I want you to really look in the mirror and begin to like/love yourself. I want you to see the young man you have become, an upstanding guy with credibility and morals and never back down from them. Never lose sight of what is right. You stay just the way you are and really take a long hard look at these so called friends. They are not friends, if they are talking behind your back. People that do such things are simply trying to take the emphasis, the eye off themselves. Yes, it is they, who have the problem, the self esteem issues. It is them that have no backbone and are weak. It is them, that will go on to unsavory situations and habits. It will not be you and you just might have an easy life because of it.

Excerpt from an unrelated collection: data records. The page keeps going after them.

Opisthokonta: Fungi/Metazoa Group
Homo sapiens, Enrichr library HomoloGene

Set type: genes grouped by the oldest clade in which they have homologs
Resource: http://www.ncbi.nlm.nih.gov/homologene

Genes (580):
OXA1L, BIN3, SLC25A10, PRUNE1, USP36, PGAM4, KYNU, EIF2AK4, SLC25A34, NOP53, ALKBH8, SLC27A2, PRKACG, CLN3, SLC28A3, CAND2, MMS19, BCHE, RRAGA, NMNAT1, AP3D1, RANGAP1, NOB1, PLK1, RRAS2,
CSNK1G2, CPA2, CYP39A1, MRM1, ASH2L, RGN, ECHDC3, GYS1, CLCN4, CPA4, HCCS, CYB5R2, ACHE, ALLC, PDS5B, CPT2, CCNK, GNB5, PXMP4, GCH1, MPPED2, SLC16A3, SIGMAR1, DUS4L, ADA2,
ATG4B, ENO2, CPA3, KIF5B, NAP1L4, NIF3L1, FBP1, SLX1A, SIRT5, GTPBP1, VPS13A, GSN, SMARCA1, XRN1, SNRPF, SLC20A1, SLC25A21, PGAM2, SLC43A3, AFG2A, ACAD11, DAO, PRELID1, ALDH3B1, SLC20A2,
MON1A, POMT1, ARSB, CLGN, CDK5, TOMM70, ADSL, PSTPIP1, TUBA4A, GLRX5, MAOB, CDK11A, SLC25A12, GPHN, ADCK2, WDR24, MNAT1, SEPTIN4, TIGD6, NAALADL1, PGC, LGSN, PEX16, UBXN1, PCBD2,
HSPE1-MOB4, ACSS1, SQOR, CHEK1, EIF5, PRKCB, HIP1, PELO, ARHGAP1, DCTN5, PRMT3, TMLHE, DBI, SDAD1, ECHS1, EIF4E2, CHURC1-FNTB, HAS2, MUS81, ARPC1A, ATP1A2, ATP10D, GALT, NMT2, NEDD4L,
PM20D2, NPLOC4, GDA, ARSK, RAP1B, TCEA2, COPS2, HUS1, UBE2R2, LOC102724197, PDP2, RMND1, AP3B2, SNX2, ZCCHC9, POMT2, SERGEF, CHIA, ENDOG, KMO, AKR7A2, TIA1, TIMM44, LBR, DICER1,
MOB4, POLR3F, OMA1, NTHL1, EXO5, IDO2, SLC2A1, UBE2G2, DGLUCY, ABCB6, SV2B, OTUB1, SURF4, RCE1, ACP6, SLC25A35, ACADSB, PAN2, POLG, GPX7, CDA, CDK9, POLR2J3, NARS1, ABHD12,
ACTR3, ISOC1, RAD54B, THYN1, ENTPD4, PGS1, GPAA1, MRM2, CAPZA2, UGCG, SDHAF2, STXBP2, NUDT12, MLH3, ALAS2, PRDX3, SEPTIN9, QPCT, FAN1, RAB6B, RPS6KB2, PSMD10, TPP1, ABHD11, GNS,
PARL, CEBPZ, GYG1, RAB4A, PAN3, RPP30, ERGIC2, NAA25, MTMR6, REEP5, CTDSP2, SGK2, WDR45, RAD1, FMO5, STK24, SEC24C, NLGN4X, MYL1, SLC66A2, ARFGAP1, DNAJC21, ZFAND1, TMEM167A, ETNK1,
UPRT, SEPTIN7, CDO1, ALDH1A2, SLC35F6, HID1, SH3GL2, PAK3, SLC7A6, AOC3, NPRL2, SHQ1, PCSK4, ACTL6B, NLN, NNT, SNX30, PRPF38A, SLC30A1, AP1G2, PC, ZUP1, SLC16A6, IMPA2, RARS2,
PFKP, GGT2P, TUSC3, KDM5C, HAAO, GNPAT, RNF113B, IDO1, RINT1, MSMO1, SGTB, PTGR2, CNOT6L, ACSS3, TEX261, RAP1A, DCPH1, MTG1, CYCS, PNPO, COMT, MYH7, RFC1, RHEB, SEC14L2,
TMED2, HSD17B10, GK, TTC27, SLC29A1, SMPD1, ACSF2, POLK, LIPT1, FUCA1, LCMT2, CRAT, PUS3, SLX1B, NAPEPLD, ARF6, ABCD1, GGPS1, PBDC1, AARSD1, PDCD6, PPP3CB, BBOX1, SH3GL3, TYW3,
DCPS, NADK, CLYBL, RDH14, DUT, PNP, PI4K2B, MINDY2, RHOC, RPL28, PAK2, RPL13A, STIMATE, ADCK5, STIMATE-MUSTN1, ABTB1, PGM2, H4C4, MYH9, FAP, ATP5MC3, PEMT, TMED7, TRMT10A, FAHD2A,
PAPSS1, BLMH, RCC1, CORO1C, BCS1L, NCS1, ARMH3, SLC12A9, WDR6, PGRMC1, USO1, SLC36A4, SEC24B, TLDC2, DESI1, DPP4, CENPI, SLC25A1, SETD6, THNSL2, RECQL5, FAAH2, NAGS, BRF1, OSBPL8,
GNAI2, RHOA, BDH1, DPP3, BCKDK, MYO1F, DYNC1H1, UBE2B, HELLS, MCTS1, TAF9, CYB5R1, ACO2, SLC3A1, HSPH1, LSM14B, CYP27C1, SLC75A1, ZNF277, SUPT4H1, SLC25A36, FBXL20, SETD3, ALDH4A1, TAF6,
CNDP2, CHI3L1, CAP2, ELMO2, SGK3, UTP20, SLC36A1, TTC4, AP3B1, MANBA, PCSK9, SARDH, SCP2, ACTR1B, COQ7, CRYL1, PSMB8, PNKP, DHFR, SLC25A38, NEK2, FAAH, VDAC2, SH3YL1, MAN2C1,
PRKACA, STT3B, PAK1, RAD9B, STOML3, CHEK2, AADAT, GATM, POLM, CWH43, HSDL2, CYP3A4, METTL14, KAT2B, ADA, RAB5B, LMAN2L, HSPA12B, ATP9B, AQP3, SLC10A7, PPP3CA, AKR7A3, EIF2AK1, POLQ,
CAD, GCLC, PAFAH1B1, NIPSNAP1, LACTB2, C8orf44-SGK3, NAPA, PRKCE, YEATS4, VPS36, STX12, H3-5, DHRS11, CUL1, SLC26A11, LUC7L, CTDSP1, EBPL, SNX3, OXCT1, MAN1A2, AACS, FIG4, DNAJB14, CTH,
SLC35B4, PRKAR2A, POLR2J2, RNASEH1, ACTN4, PCBP4, MOGAT1, NSF, LMBRD1, NSMCE4A, SF3A1, RPL7A, NT5E, SEC14L5, ALDH9A1, PRKACB, DPEP1, DPYSL5, GFM2, PRPF40B, SLC38A11, ASF1B, PM20D1, ECE2, DYRK2,
RRAGC, ANXA7, CTDNEP1, RAD9A, GOLPH3L, CWC22, SDSL, EPHX1, NGLY1, HOGA1, GPD1, HBS1L, ATP2C1, AMACR, GBA1, SLC16A13, ALOX12, DDO, TWF1, MRPL12, SLC35G1, PFKL, PRELID3A, HIKESHI, PARS2,
KAT5, SEH1L, AURKB, CLCN3, ARG1, ENOSF1, SUGCT, DNAJC3, SFXN5, NEDD8, METTL2A, AADAC, WDR33, ACMSD, ABAT, ERI1, SLC49A3, MAP2K4, POLR1D, TMED4, EID3, CETN3, TIMM22, CPA5, POLR3K,
KAT2A, NUDT5, GNPDA2, ATP13A3, TSEN34, SAT2, RPS10, CLK4, LIPA, SDS, AK3, GSTO1, AP3S1, GPX8, CNIH4, WDR59, SLC33A1, SIRT2, GRTP1, QPCTL, LETM1, MTAP, H2BC8, CNOT2, SMARCD3,
GTF3A, IMPACT, COQ8A, FBXL2, NXF1, IL4I1, AMDHD2, CHD1, MKLN1, AGL, PIN4, DPEP2, ORMDL3, PRPS2, CLPX, LIPK, ASMTL, CAPN7, GAD1, ADHFE1, HSD17B7, STK32A, CNBP, SLC9A9, RAB14,
TBC1D20, UBR1, DPH6, FLAD1, NUBP2
Organism: Aspergillus nidulans FGSC A4
Source: Gene Ontology annotations
Aspect: molecular function
Evidence codes: IEA electronic annotation

Genes annotated directly (3):
- ANIA_05273 (protein hlyA): enables, IEA
- ANIA_09131 (hydroxymethylglutaryl-CoA lyase): enables, IEA
- ANIA_10797 (hydroxymethylglutaryl-CoA lyase): enables, IEA

Further genes annotated to more specific terms (9):
- trpC (bifunctional anthranilate synthase/indole-3-glycerol-phosphate synthase)
- ANIA_09012 (dihydrodipicolinate synthase family protein)
- mclA
- ANIA_03805 (isocitrate lyase/PEP mutase family protein)
- AN1503
- acuD
- trpE (anthranilate synthase TRP2)
- ANIA_10700 (bifunctional 4-hydroxy-4-methyl-2-oxoglutarate aldolase/oxaloacetate decarboxylase)
- ANIA_00502 (flavodoxin and radical SAM domain protein)

GO term: oxo-acid-lyase activity
Catalysis of the cleavage of a C-C bond by other means than by hydrolysis or oxidation, of a 3-hydroxy acid.
Identifier: GO:0016833
Synonyms: oxo-acid lyase activity; oxoacid lyase activity
Parent terms: is a carbon-carbon lyase activity
Child terms with annotated genes: anthranilate synthase activity (2); hydroxymethylglutaryl-CoA lyase activity (3); isocitrate lyase activity (3); (R,S)-4-hydroxy-2-oxoglutarate aldolase activity (1); N-acetylneuraminate lyase activity (1); methylisocitrate lyase activity (3); 4-hydroxy-4-methyl-2-oxoglutarate aldolase activity (1); tRNA-4-demethylwyosine synthase activity (1); (4S)-4-hydroxy-2-oxoglutarate aldolase activity (1)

I suppose the gigantic point, I’m trying to make here is this;
If you are living right, doing your best, keeping yourself in check by being extremely honest with yourself, you must answer to no one. Always look at constructive criticism but steer clear of the negative people and remember that their opinions mean nothing. Friends come and go, you must gravitate towards those friends, those people who are positive, like yourself. I believe you are basically, a very positive person who has allowed those that are negative, those that are jealous, of your positive outlook. You’ve allowed them to pull you down. Get up, brush yourself off and walk away from the likes of these people. You might not have a friend in the world, for a minute but that won’t last. Besides, you’re going to have a wonderful life, watch and see.
Stand your ground. Be empowered by it. Allow it to impact your life and rise above. I believe in you. Now, you must begin, to believe in you.

Keeping It Real,

Aunt Babz

PS, Each and every time, that someone laughs, at you, at something you say, hold your head up high, don’t be condescending but simply smile, as if you are laughing inside. Here are a few choice statements which will always put them in their place;

“I guess you don’t have the intellect to grasp that, huh?”

“And that was real mature, right?”

“I don’t need to get high or smoke to pretend to be a man or to have a good time.”

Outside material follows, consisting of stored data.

Organism: Homo sapiens
Source: Harmonizome dataset Pathway Commons Protein-Protein Interactions
Set type: interacting protein
Association: protein-protein associations from low-throughput or high-throughput protein-protein interaction data
Measurement: association by data aggregation

Genes (374):
ZNF121, PSMA7, TOP1, ITGA5, CRTAP, SERPINA1, MOGS, RNGTT, GANAB, GTF3C4, PLA2G15, PSMB4, RFC2, EEF1G, WDR77, TUBGCP2, OAT, PSMC6, PSAP, CTSB, STT3B, SKP1, HSPD1, RFC5, TXNDC5,
ARF4, SLIT2, LNPEP, GCN1, SLC3A2, ETFA, TCP1, EIF3E, CDK1, WDR6, VPS37C, LAMC1, NUP133, GNS, ACP2, PIK3R1, MAGED2, TOP2A, PTGES2, SLC25A12, MAX, ITGAV, UBR2, IPO13, MCM7,
SQOR, MAN2B1, GPRASP2, IDH3B, EIF4A1, MAPKAP1, DDX1, NRF1, HACE1, MSH6, PLK1, ZNF281, CTSD, ALDH18A1, HTT, COPB1, CLPTM1, P4HTM, PPP6C, ARHGEF2, CDK9, HEXA, PIGR, SMARCA5, M6PR,
ALDH1B1, RANBP2, LONP1, PPP5C, BIN1, STT3A, GTF3C2, TLK2, HASPIN, DYNC1H1, A2M, SCARB2, MYO9A, EIF4ENIF1, NUP153, ECE1, RAC2, MMS19, FANCD2, IQGAP2, RPP30, MARS1, IQSEC1, EP400, RAF1,
HACL2, TUBB, TREML2, CD276, GBA1, ATP1A1, CUL3, PSMC3, PDIA3, ATP1B3, PLOD2, PALD1, XRCC5, NOMO1, LAMP2, DNAJA1, H2BC13, KPNA4, HELLS, SQSTM1, HSPA13, TMPO, AKAP8L, TSPEAR, PLXNB2,
XRCC6, MARCKS, TRIM28, ATP6AP1, PSMA1, BTD, UBE3C, SIAE, ATP5MF, NDUFA5, PODXL2, IDH3G, HYOU1, MYBBP1A, P4HA2, DPM1, EFTUD2, EIF3I, PIGS, RPN1, PSMD3, CCN1, FBN1, POLR2A, CCT3,
IGF2R, STOM, TTC27, ASS1, CSE1L, DDX52, HDAC2, FBL, TUBB4A, RFC3, NCSTN, SSR4, SEL1L, SLC25A13, IGF2BP2, LRPPRC, DDX3X, POFUT4, PTGES3, CALU, PSMA4, FKBP9, MYO5C, TBL1XR1, PSMB5,
YWHAQ, DDX20, CHD4, DNAJA3, NISCH, MSH2, PSMC2, ERO1A, PIK3R3, CFTR, CCDC47, SMC4, SMARCC1, SEC61A1, TRMT61B, PSMB1, CD36, FBXW8, PPP1CA, IRAK1, L1CAM, BSG, LMNA, RCN1, ADGRE5,
FDFT1, DPP7, SUN2, SHOC2, RNH1, SSR1, SMC2, EMC1, CCT5, GAA, IPO4, ITGB1, SARS1, ITGA3, SPTLC1, TUBB6, PLOD3, COL5A1, AIP, NUP210, IGF2BP1, HNRNPK, FOLR1, DSG1, SCARB1,
HDAC1, TRMT1L, CACYBP, TUBA1A, NEK9, GTF2I, BTN2A1, LAMA5, LGALS3BP, YWHAG, FAM27E3, MAGED1, IDH3A, TXNDC15, NCEH1, TFRC, SMN2, NUCLEOLIN, TPBG, MYO9B, DIMT1, NDUFA8, DHX15, SUCLG1, HDAC10,
YWHAZ, USP9X, MLF2, TPP1, PPT1, YWHAB, FBXW7, ASAH1, CHTF18, SLC25A11, GCDH, AKAP8, NDUFS1, PSMD2, BCR, ACOT8, LAMP1, NDUFS3, ATP2A2, GLMP, HADHB, HSPB1, HSPH1, COPG2, YWHAE,
GBF1, MRPS34, IPO7, ARAF, PSMC4, RCN2, GTF3C1, GUSB, WWOX, COLGALT1, PCBP1, HUWE1, UBL4A, APMAP, PTPN14, KPNA2, PIGT, YWHAH, XPO5, IRF7, TRMT2A, CCT2, HNRNPA0, PSME4, ELAVL1,
TMX3, NPC1, C1QBP, IRS4, PSMA5, FKBP5, MYC, U2SURP, TUBA4A, PSMA2, IPO9, MRPS22, RPN2, CD109, CEPT1, P3H1, KPNB1, PLOD1, CCT8, DNASE2, PSMD4, NONO, MSH3, PELO, XPOT,
CLPB, CLN5, XRN1, PSMC1, TRRAP, AASS, CCT4, PIK3R2, PCYOX1, NDUFS2, ARL1, EYS, UBC, DNAJA2, SNRNP200, RUVBL1, SLC25A1, CCT6A, CLU, IQGAP3, TUBG1, HIGD1A, ELP1, GTF3C3, CD44,
LTN1, PXN, ABCB7, PSMB3, POLR2B, SUMF1, SGSH, POLD1, POLE, FKBP10, ERCC3, DNAJB6, PSMA3, SETD3, PRPF6, ATP5F1C, ACTL6A, HNRNPF, PRKDC, NOP56, RUVBL2, COPG1, XPO1, ADNP

Set: P4HA1
prolyl 4-hydroxylase, alpha polypeptide I. This gene encodes a component of prolyl 4-hydroxylase, a key enzyme in collagen synthesis composed of two identical alpha subunits and two beta subunits. The encoded protein is one of several different types of alpha subunits and provides the major part of the catalytic site of the active enzyme. In collagen and related proteins, prolyl 4-hydroxylase catalyzes the formation of 4-hydroxyproline that is essential to the proper three-dimensional folding of newly synthesized procollagen chains. Alternatively spliced transcript variants encoding different isoforms have been described. [provided by RefSeq, Jul 2008] (NCBI Entrez Gene Database, 5033)
Link: http://www.ncbi.nlm.nih.gov/gene/5033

**2 Tim 1: 7 For God hath not given us the spirit of fear; but of power, and of love, and of a sound mind.
Dear Anonymous,

You have to stay true to yourself spiritually and mentally, just as Shakespeare said, “To thine own self be true.”

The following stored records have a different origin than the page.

# PMC4330385-supp Gkv024 nar-03005-x-2014-File010.pdf-113-PROX2 PROX2

Organism: Homo sapiens
Source: Enrichr library Rummagene transcription factors
Set type: gene sets mined from supplementary tables of open-access papers
Resource: https://rummagene.com/

Genes (19):
- GALC (galactosylceramidase)
- LGMN (legumain)
- VASH1 (vasohibin 1)
- TRIP11 (thyroid hormone receptor interactor 11)
- NRDE2 (NRDE-2, necessary for RNA interference, domain containing)
- ANGEL1 (angel homolog 1)
- PPP4R3A (protein phosphatase 4 regulatory subunit 3A)
- MLH3 (mutL homolog 3)
- STON2 (stonin 2)
- DIO2 (iodothyronine deiodinase 2)
- CCDC88C (coiled-coil and HOOK domain protein 88C)
- ITPK1 (inositol-tetrakisphosphate 1-kinase)
- FLVCR2 (FLVCR choline and putative heme transporter 2)
- SLC24A4 (solute carrier family 24 member 4)
- TTC7B (tetratricopeptide repeat domain 7B)
- CALM1 (calmodulin 1)
- NRXN3 (neurexin 3)
- NGB (neuroglobin)
- RPS6KA5 (ribosomal protein S6 kinase A5)

Study: PMC4330385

The biggest thing is, if you don’t have a sense of self, you don’t have anything. A centering of self, is most important.

Kids are cruel, count on it because they’re so confused, as to who they are and they have an insecurity within themselves, a low self esteem which they like to project onto others.

The fact of the matter is that one day all this bulls*** will seem like nothing. In a few years, it won’t mean a thing and you’ll see this. You’ll look back and see just how trivial it all is and was.

You should reach out. If you can go to an elder for guidance, do it. Find some counseling, ask for counseling. You do not have to go through this alone. What you are going through, I went through, as well. I was depressed all the time.

It’s not being weak or stupid to go to an elder or to seek counseling. Actually, it’s a smart thing to do. Anyone that that uses the tools provided him, in life, is smarter, wiser and will be more well equipped to deal and handle life’s calamity’s and so on.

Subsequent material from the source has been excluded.